Если б мой «эфир времени» вдруг поплыл обратно? Что из меня можно было бы еще раз выкроить? Получилось бы что-нибудь дельное? Работаю по двум трудовым книжкам. Лишь старым друзьям известно, что я когда-то закончил институт. Раз в два года, не чаще, столкнешься с кем-нибудь из них на улице. В чем они могут меня упрекнуть? Все ждали, что я «сделаю головокружительную карьеру», кто-кто, а я, мол, непременно достигну высот, у меня, мол, это в крови, в характере… «Как же так, до сих пор не испек диссертацию… Тогда что делаешь в Риге?» — такие речи заводят мои старые друзья. Если хорошо угостишь их, они становятся более покладистыми. Когда же я делаю широкий жест и прибираю для оплаты счет, тут они готовы мне чуть ли не все простить.
Стыдно признаться. Но я ничего не способен скрывать. Зато могу научить, как заиметь две трудовые книжки. Такой простенький совет иной раз стоит диссертации. Все же я не круглый идиот.
Что не сумел я, быть может, сумеет Увис и Нортопо. Увис будет знать языки. Я обучу его всему, что сам умею и знаю. Уже теперь он, как маленький бог, копается в полупроводниках. Арика совместно с ее матушкой из Меллужей пытаются у парня обнаружить абсолютный слух. Увиса уже трижды водили к знаменитому профессору. Увис смекалистый парень, гундит себе сонным оводом. Так что, надеюсь, фортепьянные амбиции уже позади и вскоре мы сможем продать инструмент. Сколько раз я готовился к этой операции, но пока неизменно проигрывал Арике.
— Не ты покупал, не ты продашь! — это Арика.
Ее матушка подарила нам фортепьяно, едва Увис научился выговаривать букву «р».
— Твои старики прижимисты, Арнольд, ладно, я молчу. Но пианино ты не тронешь, это подарок моей матери.
Весь ужас в том, что я ничего не способен забыть: все записывается на пленку, все остается на ней до последней мелочи. Даже родинка Арики, спрятавшаяся за мочкой левого уха. И кончиком языка я нащупываю ямку, в которой она схоронилась.

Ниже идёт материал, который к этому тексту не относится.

One subsystem of Path2Models BMID000000140401, a genome-scale metabolic model of Geobacter sp. (strain M18): 6 reactions and 3 genes.
The model assigns no subsystems; reactions are grouped by the KEGG pathway of their KEGG reaction. Arrows are two-way because the pipeline did not curate directions.

1. R07771, EC 2.7.7.63
   AMP + a [lipoyl-carrier protein] N6-lipoyl-L-lysine <=> lipoyl-AMP(1-) + apoprotein  (intracellular)
   Genes: GM18_0491

2. ATP:lipoate adenylyltransferase, EC 2.7.7.63
   H(+) + lipoate + ATP <=> diphosphate(3-) + lipoyl-AMP(1-)  (intracellular)
   Genes: GM18_0491

3. lipoyl-[acp]:protein N6-lipoyltransferase, EC 2.3.1.181
   holo-[acyl-carrier protein] + a [lipoyl-carrier protein] N6-lipoyl-L-lysine <=> Lipoyl-[acp] + apoprotein  (intracellular)
   Genes: GM18_3644

4. octanoyl-[acp]:sulfur sulfurtransferase, EC 2.8.1.8
   2 5'-deoxyadenosine + 2 L-methionine zwitterion + Lipoyl-[acp] <=> 2 S-adenosyl-L-methionine + 2 a sulfur acceptor + octanoyl-[acyl-carrier protein]  (intracellular)
   Genes: GM18_0494

5. protein N6-(octanoyl)lysine:sulfur sulfurtransferase, EC 2.8.1.8
   2 5'-deoxyadenosine + 2 L-methionine zwitterion + a [lipoyl-carrier protein] N6-lipoyl-L-lysine <=> 2 S-adenosyl-L-methionine + Protein N6-(octanoyl)lysine + 2 a sulfur acceptor  (intracellular)
   Genes: GM18_0494

6. octanoyl-[acp]:protein N6-octanoyltransferase, EC 2.3.1.181
   apoprotein + octanoyl-[acyl-carrier protein] <=> Protein N6-(octanoyl)lysine + holo-[acyl-carrier protein]  (intracellular)
   Genes: GM18_3644

Subsystem: Lipoic acid metabolism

— …Вот увидишь, Арика, мы сами обзаведемся всем, всем, всем, своими руками заработаем! — пытался я ее уверить. — Но сначала у нас будет квартира, не веришь?

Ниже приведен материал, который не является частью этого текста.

L-tyrosine degradation IV (to 4-methylphenol) in an organism or community that the file does not name
Subsystem of filtered-Reactions.tbl (DriesClose/Validation-PaRMMoSaHN), a genome-scale metabolic model of an organism or community that the file does not name. It holds 3 reactions and 3 genes.

1. L-Tryptophan:2-oxoglutarate aminotransferase, EC 2.6.1.1, 2.6.1.57, 2.6.1.27
   2-Oxoglutarate + L-Tryptophan <=> L-Glutamate + Indolepyruvate  (cytosol)
   Genes: NOEMGP_12130 or NOEMGP_22015

2. 5-Hydroxy-L-tryptophan:2-oxoglutarate aminotransferase, EC 2.6.1.1, 2.6.1.57, 2.6.1.27
   2-Oxoglutarate + 5-Hydroxy-L-tryptophan <=> L-Glutamate + 5-Hydroxyindolepyruvate  (cytosol)
   Genes: NOEMGP_12130 or NOEMGP_22015

3. 4-hydroxyphenylacetate carboxy-lyase, EC 4.1.1.83
   H+ + 4-Hydroxyphenylacetate => CO2 + p-Cresol  (cytosol)
   Genes: NOEMGP_17325

Genes: NOEMGP_12130, NOEMGP_22015, NOEMGP_17325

— Где и когда, хотелось бы узнать? Уж не в этом ли закуте? Старик и так обдирает нас как липку!
— …Все сам, все сам, сам! — сердилась Арика. — «С3», помноженный на «все»!
— А мне претят подхалимские привычки твоей матушки делать подарки! — я не остался в долгу.
— Ты ничего не понимаешь, мой мальчик, без матушкиной помощи из этого коровника нам не выбраться, — возразила Арика.
Тогда мы еще были не способны по-настоящему ссориться. В конце концов так оно и вышло: матушка Арики дала деньги для первого взноса за квартиру. Это она тогда нас вызволила из смрадной и дымной халупы. Старик от нас имел большую прибыль, чем если бы держал племенную корову. На прощанье даже всплакнул, бедняга.
— Такие смирные люди, смирные и вежливые, просто жаль с вами расставаться! — все охал старичок, пустив крокодиловы слезы по румяным щекам. А может, и вправду ему было жаль с нами расставаться? Вечерами мы заходили к нему потолковать о «старых добрых временах», когда коровник наш продувало ветром и единственным спасением было залезть под стеганое одеяло — между прочим, тоже подарок Арикиной матушки. Без стеганого одеяла она бы не отпустила Арику из Меллужей.